MetaCyc:thiazole component of thiamine diphosphate biosynthesis III in an organism or community that the file does not name
Subsystem of Model Exported from COBRA Toolbox (emilpaulitz/PCM), a genome-scale metabolic model of an organism or community that the file does not name. It holds 3 reactions and 1 gene.

- NAD+ + Glycine + H+, proton + [Protein]-L-cysteine -> 3 H2O, water + ADP-5-ethyl-4-methylthiazole-2-carboxylate + Nicotinamide + [Protein]-dehydroalanine in the chloroplast. NAD+:glycine ADP-D-ribosyltransferase (dehydroalanine-producing) (EC 2.4.2.60), encoded by At5g54770. KEGG R10685; MetaNetX MNXR139808.
- H2O, water + ADP-5-ethyl-4-methylthiazole-2-carboxylate <-> Adenosine 5-monophosphate + 2 H+, proton + 2-(2-Carboxy-4-methylthiazol-5-yl)ethyl phosphate in the chloroplast. R10711, encoded by At5g54770. KEGG R10711; MetaNetX MNXR139812.
- H+, proton + Hydrosulfide + [Protein]-dehydroalanine -> [Protein]-L-cysteine in the chloroplast. unknown reaction; added to make thiamine phostphate biosynthesis possible, no gene assigned.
-=-=-=-=-
### Work instructions
Your task is to repeat the records exactly. Begin at their first line and stop after the line containing "- NAD+ + Glycine".

### Answer space
MetaCyc:thiazole component of thiamine diphosphate biosynthesis III in an organism or community that the file does not name
Subsystem of Model Exported from COBRA Toolbox (emilpaulitz/PCM), a genome-scale metabolic model of an organism or community that the file does not name. It holds 3 reactions and 1 gene.

- NAD+ + Glycine + H+, proton + [Protein]-L-cysteine -> 3 H2O, water + ADP-5-ethyl-4-methylthiazole-2-carboxylate + Nicotinamide + [Protein]-dehydroalanine in the chloroplast. NAD+:glycine ADP-D-ribosyltransferase (dehydroalanine-producing) (EC 2.4.2.60), encoded by At5g54770. KEGG R10685; MetaNetX MNXR139808.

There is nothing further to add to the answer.